Call your senators today to reject Trump’s energy and environment picks!

>> Find your senators’ direct numbers here.
>> Capitol switchboard: 202-224-3121

Given President-elect Trump’s fossil-fuel-friendly philosophy and dismissive position toward climate science, it’s no surprise that many of his Cabinet appointees take positions that threaten public health, air and water quality, and our natural heritage, and that accelerate climate change.

As a region with astounding biodiversity and natural assets, Appalachia has a particularly large stake in environmental protection. And with the coal industry’s track record of pollution, the environmental and health consequences of fracking, and the encroachment of fracked-gas gas pipelines, effective regulation of polluting industries in Appalachia is critical.

Appalachian Voices is joining with clean energy advocates, climate activists and public health proponents across the country in urging the Senate to stand for our health and environment and reject these nominees.

Scott Pruitt. Photo by Gage Skidmore.

Scott Pruitt. Photo by Gage Skidmore.


Scott Pruitt, E.P.A. Administrator nominee
Confirmation hearing set for Jan. 18

During his stint for the past seven years as Oklahoma’s Attorney General, Pruitt has sued the EPA no less than 14 times. His goal seems to have been sinking as many federal programs as he could — ozone limits, toxic mercury controls, clean water protections, scenic protections for national parks, to name a few. The favorite target of the staunch climate-denier is anything to do with reducing greenhouse gases.

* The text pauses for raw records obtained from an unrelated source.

ModelinRefCondition_ahdt (SystemsBioinformatics/cbmpy): Nucleotide Salvage Pathway
Organism: an organism or community that the file does not name
40 reactions.
The model file names no subsystems; reactions are grouped by the subsystem or pathway that their identifiers have in BiGG, VMH, KEGG or MetaCyc.

reaction | equation | compartment | EC | gene rule | PMID
nicotinate-nucleotide adenylyltransferase reversible | ATP + H+ + Nicotinate D-ribonucleotide <=> Diphosphate + Deamino-NAD+ | cytosol | 2.7.7.1, 2.7.7.18 | - | -
5'-nucleotidase (AMP) | H2O + AMP => Phosphate + Adenosine | cytosol | 3.1.3.5 | - | -
purine-nucleoside phosphorylase (Adenosine) | Phosphate + Adenosine <=> Adenine + alpha-D-Ribose 1-phosphate | cytosol | 2.4.2.1 | - | -
adenine phosphoribosyltransferase | Adenine + 5-Phospho-alpha-D-ribose 1-diphosphate => Diphosphate + AMP | cytosol | 2.4.2.7, 2.4.2.8 | - | -
ribonucleoside-diphosphate reductase (UDP) | UDP + Reduced thioredoxin => H2O + dUDP + Oxidized thioredoxin | cytosol | 1.17.4.1 | - | -
nucleoside-diphosphate kinase (ATP_dUDP) | ATP + dUDP <=> ADP + dUTP | cytosol | 2.7.4.6 | - | -
uridylate kinase (dUMP) | ATP + dUMP <=> ADP + dUDP | cytosol | 2.7.4.13, 2.7.4.4, 2.7.4.9 | - | -
thymidylate synthase | 5,10-Methylenetetrahydrofolate + dUMP => 7,8-Dihydrofolate + dTMP | cytosol | 2.1.1.45 | - | -
dTMP kinase | ATP + dTMP <=> ADP + dTDP | cytosol | 2.7.4.12, 2.7.4.13, 2.7.4.9 | - | -
nucleoside-diphosphate kinase (ATP_dTDP) | ATP + dTDP <=> ADP + dTTP | cytosol | 2.7.4.6 | - | -
nucleoside-diphosphate kinase (ATP_UDP) | ATP + UDP <=> ADP + UTP | cytosol | 2.7.4.6 | - | -
Nucleoside triphosphate pyrophosphorylase (utp) | H2O + UTP => H+ + Diphosphate + UMP | cytosol | 3.6.1.8, 3.6.1.9 | - | -
UMP kinase | ATP + UMP <=> ADP + UDP | cytosol | 2.7.4.14, 2.7.4.22, 2.7.4.4 | - | -
nucleoside-diphosphate kinase (ATP_GDP) | ATP + GDP <=> ADP + GTP | cytosol | 2.7.4.6 | - | -
pyruvate kinase(3) | H+ + GDP + Phosphoenolpyruvate => GTP + Pyruvate | cytosol | 2.7.1.40 | - | -
pyruvate kinase(2) | H+ + Phosphoenolpyruvate + UDP => Pyruvate + UTP | cytosol | 2.7.1.40 | - | -
guanylate cyclase | GTP => Diphosphate + 3',5'-Cyclic GMP | cytosol | 4.6.1.1, 4.6.1.2 | - | -
ADPribose diphosphatase | H2O + ADPribose => 2 H+ + AMP + alpha-D-Ribose 5-phosphate | cytosol | 3.6.1.13 | - | -
thymidine kinase (ATP_thymidine) | ATP + Thymidine => ADP + H+ + dTMP | cytosol | 2.7.1.145, 2.7.1.21 | - | -
Nucleoside triphosphate pyrophosphorylase (itp) | ITP + H2O => IMP + Diphosphate + H+ | cytosol | 3.6.1.-, 3.6.1.8, 3.6.1.9 | - | -
ribonucleoside-diphosphate reductase (GDP) | GDP + Reduced thioredoxin => H2O + dGDP + Oxidized thioredoxin | cytosol | 1.17.4.1 | - | -
nucleoside-diphosphate kinase (ATP_dGDP) | ATP + dGDP <=> ADP + dGTP | cytosol | 2.7.4.6 | - | -
Nucleoside triphosphate tripolyhydrolase | H2O + dGTP => Inorganic triphosphate + Deoxyguanosine | cytosol | 3.1.5.1 | - | -
ribonucleoside-diphosphate reductase (ADP) | ADP + Reduced thioredoxin => H2O + dADP + Oxidized thioredoxin | cytosol | 1.17.4.1 | - | -
nucleoside-diphosphate kinase (ATP_dADP) | ATP + dADP <=> ADP + dATP | cytosol | 2.7.4.6 | - | -
cytidylate kinase (CMP) | ATP + CMP <=> ADP + CDP | cytosol | 2.7.4.14, 2.7.4.25 | - | -
nucleoside-diphosphate kinase (ATP_CDP) | ATP + CDP <=> ADP + CTP | cytosol | 2.7.4.6 | - | -
Nucleoside triphosphate pyrophosphorylase (ctp) | H2O + CTP => H+ + Diphosphate + CMP | cytosol | 3.6.1.65, 3.6.1.8, 3.6.1.9 | - | -
pyruvate kinase(4) | H+ + CDP + Phosphoenolpyruvate => Pyruvate + CTP | cytosol | 2.7.1.40 | - | -
ribonucleoside-diphosphate reductase (CDP) | CDP + Reduced thioredoxin => H2O + dCDP + Oxidized thioredoxin | cytosol | 1.17.4.1 | - | -
nucleoside-diphosphate kinase (ATP_dCDP) | ATP + dCDP <=> ADP + dCTP | cytosol | 2.7.4.6 | - | -
dCTP deaminase | H+ + H2O + dCTP => Ammonium + dUTP | cytosol | 3.5.4.13 | - | -
5'-nucleotidase (CMP) | H2O + CMP => Phosphate + Cytidine | cytosol | 3.1.3.5, 3.1.3.91 | - | -
adenylate kinase | ATP + AMP <=> 2 ADP | cytosol | 2.7.4.3 | - | -
Nucleoside triphosphate pyrophosphorylase (gtp) | H2O + GTP => H+ + Diphosphate + GMP | cytosol | 3.6.1.-, 3.6.1.8, 3.6.1.9 | - | -
guanylate kinase (GMP_ATP) | ATP + GMP <=> ADP + GDP | cytosol | 2.7.4.8 | - | -
adenylate cyclase | ATP => Diphosphate + 3',5'-Cyclic AMP, Adenosine 3[-,5[-cyclic monophosphate, Cyclic adenylic acid | cytosol | 4.6.1.1 | - | -
AMP nucleosidase | H2O + AMP => alpha-D-Ribose 5-phosphate + Adenine | cytosol | 3.2.2.4 | - | -
Cytosine deaminase | H+ + H2O + Cytosine => Ammonium + Uracil | cytosol | 3.5.4.1 | - | -
uracil phosphoribosyltransferase | 5-Phospho-alpha-D-ribose 1-diphosphate + Uracil => Diphosphate + UMP | cytosol | 2.4.2.9 | - | -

The Sierra Club has called him the “worst of the worst” of Trump’s pick for energy and environmentally related posts.

Pruitt’s aggressive agenda is driven in large measure by hefty campaign contributions and an entanglement of PACs, super PACs, trade and professional associations and other financial influencing from fossil fuel players — familiar names to our readers, like Koch Industries and Murray Energy. As he heads to the Senate Committee on Environment and Public Works for his hearing on Wednesday, Senate Democrats and others are pressing various ethics officials to opine on his ability to head the agency.

So egregious have Pruitt’s actions been in the past that the head of Oklahoma’s environment agency retired in frustration under his leadership, and the for the first time in its 50-year history, Environmental Defense Fund is opposing the nomination. Said William K. Reilly, a Republican who headed the EPA, in an interview with Yale Environment 360: “For a prospective EPA administrator to doubt or even contest a conclusion that 11 national academies of science have embraced is willful political obstruction. Science is the secular religion underlying everything EPA does, and one who cannot rely on it, or is determinedly contemptuous of it, cannot effectively lead the agency or serve as the country’s environmental conscience, which is EPA’s unique mission.”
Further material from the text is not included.